KBase model GCF_000178955.2: Phenylalanine, tyrosine and tryptophan biosynthesis
Organism: Granulicella mallensis MP5ACTX8
18 reactions and 16 genes.
The model file names no subsystems; reactions are grouped by the subsystem or pathway that their identifiers have in BiGG, VMH, KEGG or MetaCyc.

reaction | equation | compartment | EC | gene rule | PMID
rxn01332_c0: Phosphoenolpyruvate:D-erythrose-4-phosphate C-(1-carboxyvinyl)transferase (phosphate hydrolysing, 2-carboxy-2-oxoethyl-forming) | H2O + Phosphoenolpyruvate + D-Erythrose4-phosphate → Phosphate + DAHP | cytosol | 2.5.1.54, 4.1.2.15 | ACIX8_RS00555 and ACIX8_RS22025 | -
rxn02212_c0: 2-Dehydro-3-deoxy-D-arabino-heptonate 7-phosphate phosphate-lyase (cyclyzing) | DAHP → Phosphate + 5-Dehydroquinate | cytosol | 4.2.3.4 | ACIX8_RS10070 | -
rxn02213_c0: 3-Dehydroquinate hydro-lyase | 5-Dehydroquinate → H2O + 3-Dehydroshikimate | cytosol | 4.2.1.10 | - | -
rxn01740_c0: Shikimate:NADP+ 3-oxidoreductase | NADPH + H+ + 3-Dehydroshikimate → NADP + Shikimate | cytosol | 1.1.1.25, 1.1.1.282 | - | -
rxn01739_c0: ATP:shikimate 3-phosphotransferase | ATP + Shikimate ⇌ ADP + H+ + 3-phosphoshikimate | cytosol | 2.7.1.71 | ACIX8_RS03200 | -
rxn02476_c0: Phosphoenolpyruvate:3-phosphoshikimate 5-O-(1-carboxyvinyl)-transferase | Phosphoenolpyruvate + 3-phosphoshikimate ⇌ Phosphate + 5-O--1-Carboxyvinyl-3-phosphoshikimate | cytosol | 2.5.1.19 | ACIX8_RS11950 | -
rxn01255_c0: 5-O-(1-Carboxyvinyl)-3-phosphoshikimate phosphate-lyase (chorismate-forming) | 5-O--1-Carboxyvinyl-3-phosphoshikimate → Phosphate + Chorismate | cytosol | 4.2.3.5 | ACIX8_RS10030 | -
rxn00727_c0: Chorismate pyruvate-lyase (amino-accepting) | L-Glutamine + Chorismate → Pyruvate + L-Glutamate + H+ + Anthranilate | cytosol | 4.1.3.27 | ACIX8_RS04030 and ACIX8_RS04015 | -
rxn00791_c0: N-(5-Phospho-D-ribosyl)anthranilate:pyrophosphate phosphoribosyl-transferase | Anthranilate + PRPP → PPi + H+ + N-5-phosphoribosyl-anthranilate | cytosol | 2.4.2.18 | ACIX8_RS03095 | -
rxn02508_c0: N-(5-Phospho-beta-D-ribosyl)anthranilate ketol-isomerase | N-5-phosphoribosyl-anthranilate ⇌ 1-(2-carboxyphenylamino)-1-deoxyribulose 5-phosphate | cytosol | 5.3.1.24 | ACIX8_RS22045 | -
rxn02507_c0: 1-(2-Carboxyphenylamino)-1-deoxy-D-ribulose-5-phosphate carboxy-lyase(cyclizing) | H+ + 1-(2-carboxyphenylamino)-1-deoxyribulose 5-phosphate → H2O + CO2 + Indoleglycerol phosphate | cytosol | 4.1.1.48 | ACIX8_RS22055 | -
rxn01682_c0: (1S,2R)-1-C-(indol-3-yl)glycerol 3-phosphate D-glyceraldehyde-3-phosphate-lyase | Indoleglycerol phosphate ⇌ Glyceraldehyde3-phosphate + indol | cytosol | 4.1.2.8, 4.2.1.20 | ACIX8_RS22040 and ACIX8_RS22035 | -
rxn00474_c0: L-serine hydro-lyase (adding indole; L-tryptophan-forming) | L-Serine + indol → H2O + L-Tryptophan | cytosol | 4.2.1.122, 4.2.1.20 | ACIX8_RS22040 and ACIX8_RS22035 | -
rxn01256_c0: Chorismate pyruvatemutase | Chorismate → Prephenate | cytosol | 5.4.99.5 | ACIX8_RS00535 | -
rxn01268_c0: Prephenate:NAD+ oxidoreductase(decarboxylating) | NAD + Prephenate → NADH + CO2 + p-hydroxyphenylpyruvate | cytosol | 1.3.1.12 | ACIX8_RS22010 | -
rxn01269_c0: Prephenate:NADP+ oxidoreductase(decarboxylating) | NADP + Prephenate → NADPH + CO2 + p-hydroxyphenylpyruvate | cytosol | 1.3.1.13 | ACIX8_RS22010 | -
rxn01000_c0: prephenate hydro-lyase (decarboxylating; phenylpyruvate-forming) | H+ + Prephenate → H2O + CO2 + Phenylpyruvate | cytosol | 4.2.1.51, 4.2.1.91 | ACIX8_RS03260 | -
rxn00726_c0: chorismate pyruvate-lyase (amino-accepting; anthranilate-forming) | NH3 + Chorismate → H2O + Pyruvate + H+ + Anthranilate | cytosol | 4.1.3.27 | ACIX8_RS04030 and ACIX8_RS04015 | -
Drug metabolism in Acinetobacter baumannii Naval 83
Subsystem of AGORA2 Acinetobacter baumannii Naval 83, a genome-scale metabolic model of Acinetobacter baumannii Naval 83, version 2.01. It holds 6 reactions and 3 genes.

reaction | equation | compartment | EC | gene rule | PMID
CAP_NR: Chloramphenicol Microbiota nitroreduction | Chloramphenicol + proton + Nicotinamide adenine dinucleotide phosphate - reduced ⇌ Water + Nicotinamide adenine dinucleotide phosphate + Nitrosochloramphenicol | cytosol | - | 903909.3.1032.peg or 903909.3.1113.peg or 903909.3.2885.peg | -
CCOuqpp: Cytochrome Cbb3 oxidase (Ubiquinol), periplasmatic | 4 proton [cytosol] + 0.5 O2 [cytosol] + Ubiquinol-8 [cytosol] → Water [cytosol] + 4 proton [periplasm] + Ubiquinone-8 [cytosol] | several | - | - | -
CZP_NR: Clonazepam Microbiota nitroreduction | Clonazepam + 3 proton + 3 Nicotinamide adenine dinucleotide phosphate - reduced ⇌ 7-Aminoclonazepam + 2 Water + 3 Nicotinamide adenine dinucleotide phosphate | cytosol | - | 903909.3.1032.peg or 903909.3.1113.peg or 903909.3.2885.peg | -
HKtpp: H+/K+ Gastric/Non-Gastric P-ATPase And ABC ATPase, periplasmatic | ATP [cytosol] + Water [cytosol] + potassium [periplasm] → ADP [cytosol] + proton [periplasm] + potassium [cytosol] + hydrogenphosphate [cytosol] | several | 3.6.3.10, 3.6.3.12 | - | -
NZP_NR: Nitrazepam Microbiota nitroreduction | 3 proton + 3 Nicotinamide adenine dinucleotide phosphate - reduced + Nitrazepam, Benzalin, Neozepam ⇌ 7-Amino Nitrozepam + 2 Water + 3 Nicotinamide adenine dinucleotide phosphate | cytosol | - | 903909.3.1032.peg or 903909.3.1113.peg or 903909.3.2885.peg | -
THD2pp: NAD(P) transhydrogenase, periplasmatic | 2 proton [periplasm] + Nicotinamide adenine dinucleotide - reduced [cytosol] + Nicotinamide adenine dinucleotide phosphate [cytosol] → 2 proton [cytosol] + Nicotinamide adenine dinucleotide [cytosol] + Nicotinamide adenine dinucleotide phosphate - reduced [cytosol] | several | 1.6.1.1 | - | -

Genes: 903909.3.1032.peg, 903909.3.1113.peg, 903909.3.2885.peg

______________________________

Exercise objective: Report how many lines in the records hold the word "decarboxylating", giving the number and nothing else.

Reply: 3